Trump has of­fered no new de­tails about what type of de­vice might have caused the diplo­mats’ health is­sues, which ranged from hear­ing loss to con­cus­sion. De­spite be­liev­ing a “sonic weapon” was used, US in­ves­ti­ga­tors still can’t iden­tify ei­ther a cul­prit or a Dan Dare-style de­vice which tar­gets folks’ ears.

To gain clar­ity on this accusation, we must first take into ac­count that Trump has pre­vi­ous when it comes to the sub­ject of ears. One of the few acts he has man­aged to sign into law was, cu­ri­ously, leg­is­la­tion al­low­ing greater pub­lic ac­ces­si­bil­ity for over-the-counter hear­ing aids. Clearly a press­ing is­sue for the US.

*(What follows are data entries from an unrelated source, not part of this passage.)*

Organism: Homo sapiens
Source: miEAA, GO Annotations mature

microRNAs (2):
hsa-miR-128-3p, hsa-miR-24-3p

microRNA set: negative regulation of macrophage migration (GO:1905522)
Organism: Mus musculus (genes given as human orthologs)
Source: Harmonizome dataset MPO Gene-Phenotype Associations
Set type: phenotype
Association: gene-phenotype associations from phenotyping studies of knockout mice
Measurement: association by various assays depending on phenotype

Genes (15):
BMP4, CHRM3, CHRNA3, EHD1, FLNA, FOXC1, JMJD1C, LGR4, MITF, NRG1, NXN, PAX6, PDC, PHOX2B, RPE65

Set: mydriasis
Abnormal dilatation of the iris. (Human Phenotype Ontology, HP_0011499)
Link: http://www.informatics.jax.org/searches/Phat.cgi?id=MP:0002546
Organism: Homo sapiens
Source: ChEA3 tissue library, colon
Content: genes co-expressed with the factor in samples of this tissue

Co-expressed genes (300):
PPP4R2, EIF4B, YAP1, TBC1D14, RYK, RBM27, THAP12, GTF2I, RPL6, RPS3A, ALKBH5, ESYT2, CCSAP, SOCS7, ARPP19, PAPOLA, ATMIN, BEND3, RPS18, ANKIB1, RPL12, TRAF3, RPL4, WDR82, SLC18B1,
RPS7, NUP133, ZNF322, NUP50, TMED8, BAZ1B, RPL26, MTPN, CDC14B, EEF1B2, RPL5, STARD7, EIF3D, DNA2, RPL37A, RRN3, WIPI2, FAM20B, MOB1A, PPP1CC, EEF2, STAG1, STT3B, DHX9, H2AZ2,
CSNK1A1, IPO7, UBE3C, CPSF2, CDYL, RPS10, USP1, CBFB, GID8, CUL4A, CCDC117, RPL19, FOXK2, LSM11, SPAST, POLR2B, PDS5A, RP11-723O4.6, TMEM64, ZNF12, STOX1, RPL7A, PALS2, ZRANB1, LRRC58,
MAPK1, NAB1, ZNF24, BRD7, CRKL, RBM15B, GABPA, TYW3, ZNF286A, TNPO3, ST13, LMBR1, RFC1, TXNRD3, XPO1, ELOA, ZNF146, RPL15, DIS3, KIF11, CNBP, HMGN4, ABCE1, ZNF670, TOPBP1,
INO80, RSL1D1, ADO, ATAD1, RPL7, ZBTB41, KLHL36, MEX3D, PPP2CA, UBFD1, HLCS, FOXK1, RPL30, CSNK2A2, RPL14, NSD1, CDC40, TMEM245, LRPPRC, CNP, SRSF1, CAMSAP1, CLPX, G3BP2, EPOP,
LSM14A, RTN4R, ZNF174, RRP1B, ZNF74, LRRC37A16P, HSF2, RPS25, FYTTD1, KIAA1143, ZSCAN29, MFHAS1, ZBTB44, MOB1B, SLBP, NIPA1, PKP4, TMPO, PRKX, CUL3, KPNA6, DIS3L, GTF2IP5, MATCAP2, EIF2S3,
SLC25A52, DDX21, ZKSCAN4, PURB, RPL32P29, TCF20, LRRC75A, RPS17, AGO1, RP11-496I2.5, ZBTB46, PIP4K2B, POLR2M, RPL35A, UHMK1, EXOC5, MAP3K4, RPS15A, ZNRF3, YEATS2, LA16C-60H5.7, CCDC85C, EEF1G, FBXW2, FAM199X,
YTHDF1, FAM53A, SET, RBAK, CCT6A, PTPRU, AGGF1, SIRT1, MSH2, GLUD1, RCL1, RPS27A, TASOR, PHKA1, CUL1, MAP2K1, ZNF184, TCAF1, SAPCD2, TNPO1, PMPCB, EIF3E, SLC7A6, TFDP1, KLHDC10,
MATR3, TOMM70, VARS2, DLG5, DNM1L, VKORC1L1, CSNK2A1, AHCTF1, RPS6, CEP192, EIF3L, GMPS, ZNF623, RP11-728K20.1, RPS8, DGCR5, ZNF367, KLK7, OSBPL3, CBX8, ABCB10, KCNB2, RCC1L, DPY19L1P2, ZNF410,
EIF2A, DCTN4, ZNF204P, VHL, API5, USP22, CRK, RPS2, TOMM20, STX6, NMD3, DENND5B, RPL13A, GATC, PPA1, IFNWP19, EEF1A1, TAF5L, ELP1, ERH, BTBD6, SND1, RPL39, PSPC1, IARS2,
RPL24, JAG2, BLTP2, RBM12, AMFR, RPL7L1, RTL6, CRAMP1, COQ10A, GUSBP4, PGAM5, TOP2B, FBXO45, ARHGAP35, NUP205, CCDC187, OXR1, MIOS, NCAPD3, AXIN2, SUPV3L1, PCGF6, RCC2, COPRS, DDX50,
SMAD4, RBBP4, BRD1, XRN2, USP7, GTF2IRD1, TFAM, ZNF770, RPL22L1, SS18L1, FANCM, EIF1AX, NAP1L1, LRP8, PRKAR2A, CTDSPL, MIEF1, UBE2Q2, CELF1, CAPRIN1, NFXL1, SUPT16H, NKRF, QSOX2, CKAP5

Transcription factor: YY1 (YY1 transcription factor)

There was also his vic­tory over fel­low pres­i­den­tial nom­i­nee Marco Ru­bio, where he aimed for the low­est hang­ing fruit and be­lit­tled his op­po­nent over the size of his ears.

And we must not for­get his dis­dain for Utah’s fa­mous Bears Ears mon­u­ment, the sa­cred Amer­i­can In­dian her­itage site his ad­min­is­tra­tion is hop­ing to shrink so there’s more land to drill for oil and gas.

What­ever hap­pened in Cuba is clearly be­ing ex­ploited for po­lit­i­cal lever­age, due to the sim­ple fact that sonic guns which can tar­get spe­cific ar­eas of the hu­man body have not yet been in­vented. Not even by the aliens at Area 51. How­ever, there are in­deed nu­mer­ous cases of nat­u­ral sound fre­quen­cies caus­ing ad­verse re­ac­tions in the hu­man body.

In 1998, a pa­per for the So­ci­ety for Psy­chi­cal Re­search called The Ghost In The Ma­chine de­scribed how the mys­tery of a “haunted” lab­o­ra­tory was solved. Sci­en­tists had de­scribed see­ing grey shapes that dis­ap­peared when they turned to face them, com­bined with nau­sea and dis­ori­en­ta­tion.

After a thor­ough ex­am­i­na­tion of the lab came the rev­e­la­tion – the sound of a bro­ken fan was res­onat­ing at 18.98Hz, al­most ex­actly the same cel­lu­lar fre­quency of the hu­man eye­ball. This caused the symp­toms of what is known as “vi­broa­cous­tic syn­drome”.

When the fan was re­moved, all the lab’s ghostly ap­pari­tions dis­ap­peared. Trump, how­ever, has no fans – so it looks like the world will re­main a nau­se­ated and haunted place for a wee while longer.